Lou: Domestically the main challenge is to re-unite Americans, to realign them around a common cause, something of widely recognized value, to put an end to the culture wars and gender wars that have polarized and de-harmonized us, sapping this nation of its unity. The USA is fractured along too many axes. Those fractures need to be mended, if the body politic is to regain its health and vitality. Otherwise it will collapse, just like ancient Athens and later, the Western Roman Empire.

Tom: Has the Obama presidency, in your view, made things better, or worse, or left most of our underlying problems pretty much as they were?

Lou: At the beginning, he at least superficially improved America's image abroad, especially in the EU. Obama's election reinstated romantic confidence among left-wing Europeans that America is still a land of liberty, opportunity, and hope. But in reality, the US is increasingly isolated. I think Obama's Middle East policies unintentionally play dangerously, if unintentionally, into the ambitions of Iran, and may drag Israel to the brink of annihilation.

At home, his election brought new energy into the political realm for a short time, but since then gridlock has only worsened. These days, no matter who's in the White House, half the country hates him. Bankrupt state and local governments are taxing the middle classes over the brink of insolvency, while too many politicians behave like they were elected to a Roman bacchanalia, instead of public service. Welcome to the late empire. And to quote baseball's great sage, Yogi Berra, "It's getting late early."
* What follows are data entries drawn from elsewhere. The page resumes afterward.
Vitamin D metabolism in Homo sapiens
Subsystem of ecModel (SysBioChalmers/EnzymeConstrained_humanModels), a genome-scale metabolic model of Homo sapiens. It holds 49 reactions and 5 genes.

1. HMR 2114 (HMR_2114)
   provitamin D3 -> vitamin D3  (cytosol)

2. (No1) (HMR_2115No1)
   H+ [cytosol] + NADPH [cytosol] + O2 [cytosol] + vitamin D3 [cytosol] + 0.034722 prot_Q6VVX0 [extracellular] -> calcidiol [cytosol] + H2O [cytosol] + NADP+ [cytosol]
   Genes: CYP2R1

3. (arm) (arm_HMR_2129)
   calcidiol + H+ + NADPH + O2 -> pmet_HMR_2129  (cytosol)
   Genes: COQ6 or CYP4V2

4. (No1) (HMR_2129No1)
   1.177e-05 prot_Q9Y2Z9 [extracellular] + pmet_HMR_2129 [cytosol] -> 23s,25-dihydroxyvitamin D3 [cytosol] + H2O [cytosol] + NADP+ [cytosol]
   Genes: COQ6

5. (arm) (arm_HMR_2131)
   23s,25-dihydroxyvitamin D3 + H+ + NADH + O2 -> pmet_HMR_2131  (cytosol)
   Genes: COQ6 or CYP4V2

6. (No1) (HMR_2131No1)
   0.00099206 prot_Q9Y2Z9 [extracellular] + pmet_HMR_2131 [cytosol] -> 23S,25,26-trihydroxyvitamin D3 [cytosol] + H2O [cytosol] + NAD+ [cytosol]
   Genes: COQ6

7. (arm) (arm_HMR_2133)
   23S,25,26-trihydroxyvitamin D3 + O2 -> pmet_HMR_2133  (cytosol)
   Genes: COQ6 or CYP4V2

8. (No1) (HMR_2133No1)
   1.7147e-05 prot_Q9Y2Z9 [extracellular] + pmet_HMR_2133 [cytosol] -> 25-hydroxyvitamin D3-26,23-lactol [cytosol] + H2O2 [cytosol]
   Genes: COQ6

9. (arm) (arm_HMR_2135)
   25-hydroxyvitamin D3-26,23-lactol + O2 -> pmet_HMR_2135  (cytosol)
   Genes: COQ6 or CYP4V2

10. (No1) (HMR_2135No1)
   1.7147e-05 prot_Q9Y2Z9 [extracellular] + pmet_HMR_2135 [cytosol] -> 25-hydroxyvitamin D3-26,23-lactone [cytosol] + H2O2 [cytosol]
   Genes: COQ6

11. (No2) (HMR_2135No2)
   1.7147e-05 prot_Q6ZWL3 [extracellular] + pmet_HMR_2135 [cytosol] -> 25-hydroxyvitamin D3-26,23-lactone [cytosol] + H2O2 [cytosol]
   Genes: CYP4V2

12. (No2) (HMR_2133No2)
   1.7147e-05 prot_Q6ZWL3 [extracellular] + pmet_HMR_2133 [cytosol] -> 25-hydroxyvitamin D3-26,23-lactol [cytosol] + H2O2 [cytosol]
   Genes: CYP4V2

13. (No2) (HMR_2131No2)
   0.00099206 prot_Q6ZWL3 [extracellular] + pmet_HMR_2131 [cytosol] -> 23S,25,26-trihydroxyvitamin D3 [cytosol] + H2O [cytosol] + NAD+ [cytosol]
   Genes: CYP4V2

14. (No2) (HMR_2129No2)
   1.177e-05 prot_Q6ZWL3 [extracellular] + pmet_HMR_2129 [cytosol] -> 23s,25-dihydroxyvitamin D3 [cytosol] + H2O [cytosol] + NADP+ [cytosol]
   Genes: CYP4V2

15. (No1) (HMR_2137No1)
   calcidiol [cytosol] + H+ [cytosol] + NADPH [cytosol] + O2 [cytosol] + 0.039683 prot_Q07973 [extracellular] -> (24R)-24,25-dihydroxycalciol [cytosol] + H2O [cytosol] + NADP+ [cytosol]
   Genes: CYP24A1

16. (No1) (HMR_2139No1)
   (24R)-24,25-dihydroxycalciol [cytosol] + H+ [cytosol] + NADH [cytosol] + O2 [cytosol] + 0.039683 prot_Q07973 [extracellular] -> calcitetrol [cytosol] + H2O [cytosol] + NAD+ [cytosol]
   Genes: CYP24A1

17. (arm) (arm_HMR_2142)
   calcitetrol + NADPH + O2 -> pmet_HMR_2142  (cytosol)
   Genes: COQ6 or CYP4V2

18. (No1) (HMR_2142No1)
   1.177e-05 prot_Q9Y2Z9 [extracellular] + pmet_HMR_2142 [cytosol] -> 24-oxo-1alpha,25-dihydroxyvitamin D3 [cytosol] + H+ [cytosol] + H2O [cytosol] + NADP+ [cytosol]
   Genes: COQ6

19. (arm) (arm_HMR_2144)
   24-oxo-1alpha,25-dihydroxyvitamin D3 + H+ + NADPH + O2 -> pmet_HMR_2144  (cytosol)
   Genes: COQ6 or CYP4V2

20. (No1) (HMR_2144No1)
   1.177e-05 prot_Q9Y2Z9 [extracellular] + pmet_HMR_2144 [cytosol] -> 24-oxo-1alpha,23,25-trihydroxyvitamin D3 [cytosol] + H2O [cytosol] + NADP+ [cytosol]
   Genes: COQ6

21. (No2) (HMR_2144No2)
   1.177e-05 prot_Q6ZWL3 [extracellular] + pmet_HMR_2144 [cytosol] -> 24-oxo-1alpha,23,25-trihydroxyvitamin D3 [cytosol] + H2O [cytosol] + NADP+ [cytosol]
   Genes: CYP4V2

22. (No2) (HMR_2142No2)
   1.177e-05 prot_Q6ZWL3 [extracellular] + pmet_HMR_2142 [cytosol] -> 24-oxo-1alpha,25-dihydroxyvitamin D3 [cytosol] + H+ [cytosol] + H2O [cytosol] + NADP+ [cytosol]
   Genes: CYP4V2

23. (No1) (HMR_2117No1)
   H+ [mitochondria] + NADPH [mitochondria] + O2 [mitochondria] + vitamin D3 [mitochondria] + 0.0038052 prot_Q02318 [extracellular] -> calcidiol [mitochondria] + H2O [mitochondria] + NADP+ [mitochondria]
   Genes: CYP27A1

24. (No1) (HMR_2138No1)
   calcidiol [mitochondria] + H+ [mitochondria] + NADPH [mitochondria] + O2 [mitochondria] + 0.039683 prot_Q07973 [extracellular] -> (24R)-24,25-dihydroxycalciol [mitochondria] + H2O [mitochondria] + NADP+ [mitochondria]
   Genes: CYP24A1

25. (No1) (HMR_2140No1)
   (24R)-24,25-dihydroxycalciol [mitochondria] + H+ [mitochondria] + NADH [mitochondria] + O2 [mitochondria] + 0.039683 prot_Q07973 [extracellular] -> calcitetrol [mitochondria] + H2O [mitochondria] + NAD+ [mitochondria]
   Genes: CYP24A1

26. (arm) (arm_HMR_2143)
   calcitetrol + NADPH + O2 -> pmet_HMR_2143  (mitochondria)
   Genes: COQ6 or CYP4V2

27. (No1) (HMR_2143No1)
   1.177e-05 prot_Q9Y2Z9 [extracellular] + pmet_HMR_2143 [mitochondria] -> 24-oxo-1alpha,25-dihydroxyvitamin D3 [mitochondria] + H+ [mitochondria] + H2O [mitochondria] + NADP+ [mitochondria]
   Genes: COQ6

28. (arm) (arm_HMR_2145)
   24-oxo-1alpha,25-dihydroxyvitamin D3 + H+ + NADPH + O2 -> pmet_HMR_2145  (mitochondria)
   Genes: COQ6 or CYP4V2

29. (No1) (HMR_2145No1)
   1.177e-05 prot_Q9Y2Z9 [extracellular] + pmet_HMR_2145 [mitochondria] -> 24-oxo-1alpha,23,25-trihydroxyvitamin D3 [mitochondria] + H2O [mitochondria] + NADP+ [mitochondria]
   Genes: COQ6

30. (No2) (HMR_2145No2)
   1.177e-05 prot_Q6ZWL3 [extracellular] + pmet_HMR_2145 [mitochondria] -> 24-oxo-1alpha,23,25-trihydroxyvitamin D3 [mitochondria] + H2O [mitochondria] + NADP+ [mitochondria]
   Genes: CYP4V2

31. (No2) (HMR_2143No2)
   1.177e-05 prot_Q6ZWL3 [extracellular] + pmet_HMR_2143 [mitochondria] -> 24-oxo-1alpha,25-dihydroxyvitamin D3 [mitochondria] + H+ [mitochondria] + H2O [mitochondria] + NADP+ [mitochondria]
   Genes: CYP4V2

32. RE1309M (No1) (RE1309MNo1)
   (24R)-24,25-dihydroxycalciol [mitochondria] + H+ [mitochondria] + NADH [mitochondria] + O2 [mitochondria] + 0.039683 prot_Q07973 [extracellular] -> 23S,25,26-trihydroxyvitamin D3 [mitochondria] + H2O [mitochondria] + NAD+ [mitochondria]
   Genes: CYP24A1

33. (arm) (arm_HMR_2134)
   23S,25,26-trihydroxyvitamin D3 + O2 -> pmet_HMR_2134  (mitochondria)
   Genes: COQ6 or CYP4V2

34. (No1) (HMR_2134No1)
   1.7147e-05 prot_Q9Y2Z9 [extracellular] + pmet_HMR_2134 [mitochondria] -> 25-hydroxyvitamin D3-26,23-lactol [mitochondria] + H2O2 [mitochondria]
   Genes: COQ6

35. (arm) (arm_HMR_2136)
   25-hydroxyvitamin D3-26,23-lactol + O2 -> pmet_HMR_2136  (mitochondria)
   Genes: COQ6 or CYP4V2

36. (No1) (HMR_2136No1)
   1.7147e-05 prot_Q9Y2Z9 [extracellular] + pmet_HMR_2136 [mitochondria] -> 25-hydroxyvitamin D3-26,23-lactone [mitochondria] + H2O2 [mitochondria]
   Genes: COQ6

37. (No2) (HMR_2136No2)
   1.7147e-05 prot_Q6ZWL3 [extracellular] + pmet_HMR_2136 [mitochondria] -> 25-hydroxyvitamin D3-26,23-lactone [mitochondria] + H2O2 [mitochondria]
   Genes: CYP4V2

38. (No2) (HMR_2134No2)
   1.7147e-05 prot_Q6ZWL3 [extracellular] + pmet_HMR_2134 [mitochondria] -> 25-hydroxyvitamin D3-26,23-lactol [mitochondria] + H2O2 [mitochondria]
   Genes: CYP4V2

39. (reversible) (arm) (arm_HMR_2130_REV)
   calcidiol + H+ + NADPH + O2 -> pmet_HMR_2130_REV  (mitochondria)
   Genes: COQ6 or CYP4V2

40. (reversible) (No1) (HMR_2130_REVNo1)
   1.177e-05 prot_Q9Y2Z9 [extracellular] + pmet_HMR_2130_REV [mitochondria] -> 23s,25-dihydroxyvitamin D3 [mitochondria] + H2O [mitochondria] + NADP+ [mitochondria]
   Genes: COQ6

41. (arm) (arm_HMR_2130)
   23s,25-dihydroxyvitamin D3 + H2O + NADP+ -> pmet_HMR_2130  (mitochondria)
   Genes: COQ6 or CYP4V2

42. (No1) (HMR_2130No1)
   6.5669e-06 prot_Q9Y2Z9 [extracellular] + pmet_HMR_2130 [mitochondria] -> calcidiol [mitochondria] + H+ [mitochondria] + NADPH [mitochondria] + O2 [mitochondria]
   Genes: COQ6

43. (No2) (HMR_2130No2)
   6.5669e-06 prot_Q6ZWL3 [extracellular] + pmet_HMR_2130 [mitochondria] -> calcidiol [mitochondria] + H+ [mitochondria] + NADPH [mitochondria] + O2 [mitochondria]
   Genes: CYP4V2

44. (arm) (arm_HMR_2132)
   23s,25-dihydroxyvitamin D3 + H+ + NADH + O2 -> pmet_HMR_2132  (mitochondria)
   Genes: COQ6 or CYP4V2

45. (No1) (HMR_2132No1)
   0.00099206 prot_Q9Y2Z9 [extracellular] + pmet_HMR_2132 [mitochondria] -> 23S,25,26-trihydroxyvitamin D3 [mitochondria] + H2O [mitochondria] + NAD+ [mitochondria]
   Genes: COQ6

46. (No2) (HMR_2132No2)
   0.00099206 prot_Q6ZWL3 [extracellular] + pmet_HMR_2132 [mitochondria] -> 23S,25,26-trihydroxyvitamin D3 [mitochondria] + H2O [mitochondria] + NAD+ [mitochondria]
   Genes: CYP4V2

47. (reversible) (No2) (HMR_2130_REVNo2)
   1.177e-05 prot_Q6ZWL3 [extracellular] + pmet_HMR_2130_REV [mitochondria] -> 23s,25-dihydroxyvitamin D3 [mitochondria] + H2O [mitochondria] + NADP+ [mitochondria]
   Genes: CYP4V2

48. (No1) (HMR_7996No1)
   H+ [mitochondria] + NADPH [mitochondria] + O2 [mitochondria] + vitamin D2 [mitochondria] + 0.0038052 prot_Q02318 [extracellular] -> 25-hydroxyvitamin D2 [mitochondria] + H2O [mitochondria] + NADP+ [mitochondria]
   Genes: CYP27A1

49. (No1) (HMR_7999No1)
   25-hydroxyvitamin D2 [mitochondria] + H+ [mitochondria] + NADPH [mitochondria] + O2 [mitochondria] + 0.039683 prot_Q07973 [extracellular] -> 24R,25-dihyoxyvitamin D2 [mitochondria] + H2O [mitochondria] + NADP+ [mitochondria]
   Genes: CYP24A1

Tom: Like a true philosopher, it sounds like you're redirecting us away from the promise of large-scale political solutions to our problems and more toward understanding the impact of the inner lives and values of all the citizens who make up our nation. Your comments so far seem to imply our need for a revival of nothing less than wisdom and virtue from the grassroots up, and especially in the higher echelons of leadership, whether political or corporate. We have, after all, nearly exhausted all possible versions of the "Big Boys Behaving Badly" scenarios at the top that have dominated our news in their most trivial incarnations and, in their economic variants, gotten us as a nation into so much trouble.

I want to explore this a bit more and continue our conversation, but for now, let's take a break and finish up in a second installment of time together.

Lou: Good idea. You've recently done interviews here on coffee and philosophy, and on beer and philosophy. One way or the other, I think a nice refreshment beverage and a break would work.